Coronavirus prompts some restaurants to rethink communal tables
A handful of Boston restaurants are starting to reexamine their seating arrangements amid the global pandemic.

In 2014, communal dining seemed to reach a peak in the zeitgeist. Headlines declared the trend of dining with strangers “a ‘new’ kind of social dining,” “a developing experience,” and, whether you like it or not, a way to dine “alone together.”
But in the age of COVID-19, social dining is being reexamined.
On Tuesday, Jack’s Abby posted a message on its Instagram page that the brewery was suspending its community seating, which allows guests to sit wherever they want at communal tables in the taproom.
“Beginning immediately we are switching from our community seating model to a table seating model,” the post stated, among other extra precautions that include suspending tours and getting rid of silverware and menu caddies. “This will allow us to sanitize spaces more thoroughly between guests. The bar will remain open seating and staff will work to keep this area as sanitary as possible.”
Sam Hendler, co-owner of Jack’s Abby, said the decision was made Monday afternoon during the brewery’s monthly managers meeting.
“That’ll give us time to thoroughly clean and sanitize tables between parties,” Hendler told Boston.com, noting that managers will fill in as hosts. “Whereas at some of our higher volume times — obviously we make our best efforts to [sanitize], but sometimes a party will get up and literally three seconds later, another party will sit down and we’re reaching over shoulders and doing our best to clean.”

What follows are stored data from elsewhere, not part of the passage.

Polyamine biosynthesis, arginine => agmatine => putrescine => spermidine (module M00133, partly present):
1. L-Arginine <=> Agmatine. L-Arginine <=> Agmatine + CO2 (R00566, EC 4.1.1.19). Catalysed by arginine decarboxylase: speA (jhp_0962).
2. Agmatine <=> Putrescine. Reaction R01157. No gene of this genome is placed on this step.
3. New starting compound: S-Adenosyl-L-methionine <=> S-Adenosylmethioninamine. Reaction R00178. No gene of this genome is placed on this step.
4. S-Adenosylmethioninamine + Putrescine <=> Spermidine. S-Adenosylmethioninamine + Putrescine <=> 5'-Methylthioadenosine + Spermidine (R01920, EC 2.5.1.16). Catalysed by spermidine synthase: speE (jhp_0771).

Guanine ribonucleotide degradation, GMP => Urate (module M00959, partly present):
1. GMP <=> Guanosine. GMP + H2O <=> Guanosine + Orthophosphate (R01227, EC 3.1.3.5). Catalysed by 5'/3'-nucleotidase: surE (jhp_0865).
2. Guanosine <=> Guanine. Guanosine + Orthophosphate <=> Guanine + alpha-D-Ribose 1-phosphate (R02147, EC 2.4.2.1). Catalysed by purine-nucleoside phosphorylase: deoD (jhp_1104).
3. Guanine <=> Xanthine. Reaction R01676. No gene of this genome is placed on this step.
4. Xanthine <=> Urate. Reaction R02103 or R02107. No gene of this genome is placed on this step.

GDP-DDmanHep biosynthesis, sedoheptulose-7P => GDP-DDmanHep (module M01028, partly present):
1. Sedoheptulose 7-phosphate <=> D-glycero-alpha-D-manno-Heptose 7-phosphate (R09769, EC 5.3.1.28). Catalysed by D-sedoheptulose 7-phosphate isomerase: gmhA.
2. D-glycero-alpha-D-manno-Heptose 7-phosphate <=> D-glycero-alpha-D-manno-Heptose 1,7-bisphosphate. Reaction R09770. No gene of this genome is placed on this step.
3. D-glycero-alpha-D-manno-Heptose 1,7-bisphosphate <=> D-glycero-alpha-D-manno-Heptose 1-phosphate. D-glycero-alpha-D-manno-Heptose 1,7-bisphosphate + H2O <=> D-glycero-alpha-D-manno-Heptose 1-phosphate + Orthophosphate (R09771, EC 3.1.3.83). Catalysed by D-glycero-D-manno-heptose 1,7-bisphosphate phosphatase: jhp_0794.
4. D-glycero-alpha-D-manno-Heptose 1-phosphate <=> GDP-D-glycero-alpha-D-manno-heptose. Reaction R09772. No gene of this genome is placed on this step.

Further reactions:
3-Oxohexanoyl-CoA <=> Butanoyl-CoA + Acetyl-CoA. Acetyl-CoA + Butanoyl-CoA <=> CoA + 3-Oxohexanoyl-CoA (R01177, EC 2.3.1.9). Catalysed by acetyl-CoA C-acetyltransferase: thl (jhp_0638).
Acetoacetyl-CoA <=> Acetyl-CoA. 2 Acetyl-CoA <=> CoA + Acetoacetyl-CoA (R00238, EC 2.3.1.9). Catalysed by acetyl-CoA C-acetyltransferase: thl.
3-Oxopropanoate <=> 3-Hydroxypropanoate. 3-Hydroxypropanoate + NADP+ <=> 3-Oxopropanoate + NADPH + H+ (R09289, EC 1.1.1.-). Catalysed by 3-hydroxy acid dehydrogenase / malonic semialdehyde reductase: jhp_1023.
2-Hydroxymuconate <=> gamma-Oxalocrotonate (R03966, EC 5.3.2.6). Catalysed by 4-oxalocrotonate tautomerase: jhp_0858.
2-Hydroxy-5-methyl-cis,cis-muconate <=> 2-Oxo-5-methyl-cis-muconate (R05389, EC 5.3.2.6). Catalysed by 4-oxalocrotonate tautomerase: jhp_0858.
2-Oxoglutarate <=> L-Glutamate. L-Glutamate + NADP+ + H2O <=> 2-Oxoglutarate + Ammonia + NADPH + H+ (R00248, EC 1.4.1.4). Catalysed by glutamate dehydrogenase (NADP+): gdhA (jhp_1001).
5'-Methylthioadenosine <=> 5-Methylthio-D-ribose. 5'-Methylthioadenosine + H2O <=> Adenine + 5-Methylthio-D-ribose (R01401, EC 3.2.2.9). Catalysed by adenosylhomocysteine/aminodeoxyfutalosine nucleosidase: jhp_0082.
5-Phosphoribosylamine <=> 5'-Phosphoribosylglycinamide. ATP + 5-Phosphoribosylamine + Glycine <=> ADP + Orthophosphate + 5'-Phosphoribosylglycinamide (R04144, EC 6.3.4.13). Catalysed by phosphoribosylamine---glycine ligase: purD (jhp_1140).
1-(5'-Phosphoribosyl)-5-amino-4-(N-succinocarboxamide)-imidazole <=> 1-(5'-Phosphoribosyl)-5-amino-4-imidazolecarboxamide. 1-(5'-Phosphoribosyl)-5-amino-4-(N-succinocarboxamide)-imidazole <=> Fumarate + 1-(5'-Phosphoribosyl)-5-amino-4-imidazolecarboxamide (R04559, EC 4.3.2.2). Catalysed by adenylosuccinate lyase: purB.
trans-Anhydromevalonate 5-phosphate <=> Isopentenyl phosphate. trans-Anhydromevalonate 5-phosphate <=> Isopentenyl phosphate + CO2 (R12895, EC 4.1.1.126). Catalysed by flavin prenyltransferase: ubiD (jhp_1369).
Glycolate + Oxygen <=> Glyoxylate + Hydrogen peroxide (R00475, EC 1.1.3.15). Catalysed by glycolate dehydrogenase FAD-linked subunit: glcD (jhp_0459).
D-Ribulose 1-phosphate <=> Glycerone phosphate. D-Ribulose 1-phosphate <=> Glycerone phosphate + Glycolaldehyde (R12696, EC 4.1.2.17). Catalysed by L-fuculose-phosphate aldolase: jhp_0104.
4-Amino-5-hydroxymethyl-2-methylpyrimidine diphosphate + 2-(2-Carboxy-4-methylthiazol-5-yl)ethyl phosphate <=> Thiamin monophosphate. 4-Amino-5-hydroxymethyl-2-methylpyrimidine diphosphate + 2-(2-Carboxy-4-methylthiazol-5-yl)ethyl phosphate <=> Thiamin monophosphate + Diphosphate + CO2 (R10712, EC 2.5.1.3). Catalysed by thiamine-phosphate pyrophosphorylase: thiE.
Demethylmenaquinol <=> Menaquinol. Demethylmenaquinol + S-Adenosyl-L-methionine <=> Menaquinol + S-Adenosyl-L-homocysteine (R09736, EC 2.1.1.163). Catalysed by demethylmenaquinone methyltransferase / 2-methoxy-6-polyprenyl-1,4-benzoquinol methylase: ubiE (jhp_1376).
4-Hydroxybenzoate + all-trans-Polyprenyl diphosphate <=> 4-Hydroxy-3-polyprenylbenzoate. all-trans-Polyprenyl diphosphate + 4-Hydroxybenzoate <=> 4-Hydroxy-3-polyprenylbenzoate + Diphosphate (R05000, EC 2.5.1.39). Catalysed by 4-hydroxybenzoate polyprenyltransferase: ubiA (jhp_1278).
4-Hydroxy-3-polyprenylbenzoate <=> 2-Polyprenylphenol. 2-Polyprenylphenol + CO2 <=> 4-Hydroxy-3-polyprenylbenzoate (R04985, EC 4.1.1.98). Catalysed by 4-hydroxy-3-polyprenylbenzoate decarboxylase: jhp_0985; flavin prenyltransferase: ubiD.
2-Methoxy-6-all-trans-polyprenyl-1,4-benzoquinol <=> 5-Methoxy-2-methyl-3-(all-trans-polyprenyl)benzene-1,4-diol. S-Adenosyl-L-methionine + 2-Methoxy-6-all-trans-polyprenyl-1,4-benzoquinol <=> S-Adenosyl-L-homocysteine + 5-Methoxy-2-methyl-3-(all-trans-polyprenyl)benzene-1,4-diol (R09737, EC 2.1.1.201). Catalysed by demethylmenaquinone methyltransferase / 2-methoxy-6-polyprenyl-1,4-benzoquinol methylase: ubiE.
L-Cystathionine <=> L-Homocysteine. L-Cystathionine + H2O <=> L-Homocysteine + Ammonia + Pyruvate (R01286, EC 4.4.1.13). Catalysed by cysteine-S-conjugate beta-lyase: metB (jhp_0098).
Coproporphyrin III <=> Fe-coproporphyrin III. Fe-coproporphyrin III + 2 H+ <=> Coproporphyrin III + Fe2+ (R11329, EC 4.99.1.9). Catalysed by protoporphyrin/coproporphyrin ferrochelatase: hemH.
(Z)-But-2-ene-1,2,3-tricarboxylate <=> (2S,3R)-3-Hydroxybutane-1,2,3-tricarboxylate. (2S,3R)-3-Hydroxybutane-1,2,3-tricarboxylate <=> (Z)-But-2-ene-1,2,3-tricarboxylate + H2O (R04425, EC 4.2.1.99). Catalysed by aconitate hydratase 2 / 2-methylisocitrate dehydratase: acnB.
L-Leucine <=> 4-Methyl-2-oxopentanoate. L-Leucine + 2-Oxoglutarate <=> 4-Methyl-2-oxopentanoate + L-Glutamate (R01090, EC 2.6.1.42). Catalysed by branched-chain amino acid aminotransferase: ilvE.
Oxaloacetate <=> L-Aspartate. L-Aspartate + 2-Oxoglutarate <=> Oxaloacetate + L-Glutamate (R00355, EC 2.6.1.1). Catalysed by aspartate aminotransferase: aspB.
Anthraniloyl-CoA <=> 2-Methylquinolin-4-ol. Anthraniloyl-CoA + 2 Malonyl-CoA <=> 2-Methylquinolin-4-ol + 3 CO2 + 3 CoA (R12049, EC 2.3.1.-). Catalysed by acyl carrier protein: acpP (jhp_0506).
Indoleglycerol phosphate <=> Indole. Indoleglycerol phosphate <=> Indole + D-Glyceraldehyde 3-phosphate (R02340, EC 4.2.1.20). Catalysed by tryptophan synthase alpha chain: trpA; tryptophan synthase beta chain: trpB.
O-Phospho-4-hydroxy-L-threonine <=> 2-Amino-3-oxo-4-phosphonooxybutyrate. O-Phospho-4-hydroxy-L-threonine + NAD+ <=> 2-Amino-3-oxo-4-phosphonooxybutyrate + NADH + H+ (R05681, EC 1.1.1.262). Catalysed by 4-hydroxythreonine-4-phosphate dehydrogenase: pdxA (jhp_1490).
2-Amino-3-oxo-4-phosphonooxybutyrate <=> 3-Amino-2-oxopropyl phosphate. 2-Amino-3-oxo-4-phosphonooxybutyrate <=> 3-Amino-2-oxopropyl phosphate + CO2 (R07406, EC 1.1.1.262). Catalysed by 4-hydroxythreonine-4-phosphate dehydrogenase: pdxA.
3-Amino-2-oxopropyl phosphate <=> Pyridoxine phosphate. 3-Amino-2-oxopropyl phosphate + 1-Deoxy-D-xylulose 5-phosphate <=> Pyridoxine phosphate + Orthophosphate + 2 H2O (R05838, EC 2.6.99.2). Catalysed by pyridoxine 5-phosphate synthase: pdxJ (jhp_1489).
IMP <=> Inosine. IMP + H2O <=> Inosine + Orthophosphate (R01126, EC 3.1.3.5). Catalysed by 5'/3'-nucleotidase: surE.
AMP <=> Adenosine. AMP + H2O <=> Adenosine + Orthophosphate (R00183, EC 3.1.3.5). Catalysed by 5'/3'-nucleotidase: surE.
Inosine <=> Hypoxanthine. Inosine + Orthophosphate <=> Hypoxanthine + alpha-D-Ribose 1-phosphate (R01863, EC 2.4.2.1). Catalysed by purine-nucleoside phosphorylase: deoD.
Thiamine <=> Thiamin diphosphate. ATP + Thiamine <=> AMP + Thiamin diphosphate (R00619, EC 2.7.6.2). Catalysed by thiamine pyrophosphokinase: jhp_1211.
S-Adenosyl-L-homocysteine <=> S-Ribosyl-L-homocysteine. S-Adenosyl-L-homocysteine + H2O <=> S-Ribosyl-L-homocysteine + Adenine (R00194, EC 3.2.2.9). Catalysed by adenosylhomocysteine/aminodeoxyfutalosine nucleosidase: jhp_0082.
S-Ribosyl-L-homocysteine <=> L-Homocysteine. S-Ribosyl-L-homocysteine <=> (S)-4,5-Dihydroxypentane-2,3-dione + L-Homocysteine (R01291, EC 4.4.1.21). Catalysed by S-ribosylhomocysteine lyase: jhp_0097.
7,8-Dihydroneopterin 3'-triphosphate <=> 6-Pyruvoyltetrahydropterin. 7,8-Dihydroneopterin 3'-triphosphate <=> 6-Pyruvoyltetrahydropterin + Triphosphate (R04286, EC 4.2.3.12). Catalysed by 6-pyruvoyltetrahydropterin/6-carboxytetrahydropterin synthase: jhp_0867.
6-Amino-6-deoxyfutalosine <=> Futalosine. 6-Amino-6-deoxyfutalosine + H2O <=> Futalosine + Ammonia (R10695, EC 3.5.4.40). Catalysed by aminodeoxyfutalosine deaminase: orf1 (jhp_0252).
Ammonia <=> L-Glutamine. ATP + L-Glutamate + Ammonia <=> ADP + Orthophosphate + L-Glutamine (R00253, EC 6.3.1.2). Catalysed by glutamine synthetase: glnA (jhp_0461).
L-Arginine <=> L-Ornithine + Urea. L-Arginine + H2O <=> L-Ornithine + Urea (R00551, EC 3.5.3.1). Catalysed by arginase: rocF (jhp_1427).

Demetri Tsolakis is a partner at Committee Ouzeri + Bar, a Greek restaurant in the Seaport with communal high tops in the dining room that have always been available to groups both large and small. Tsolakis shared that, at this time, the community tables will only be used for large parties.
Both Bondir Cambridge and The Gallows Group (Banyan Bar + Refuge, Blackbird Doughnuts, Sally’s Sandwiches, The Gallows) released statements on Instagram detailing the restaurants’ efforts to keep customers and employees safe, which include creating more physical distance among guests.
“To make the experience more comfortable and safer for our guests we have made more space in the dining room by removing a few tables to accommodate personal space,” reads one item from The Gallows Group, while Bondir stated it would be “eliminating two of our tables to give at least a meter of space between parties.”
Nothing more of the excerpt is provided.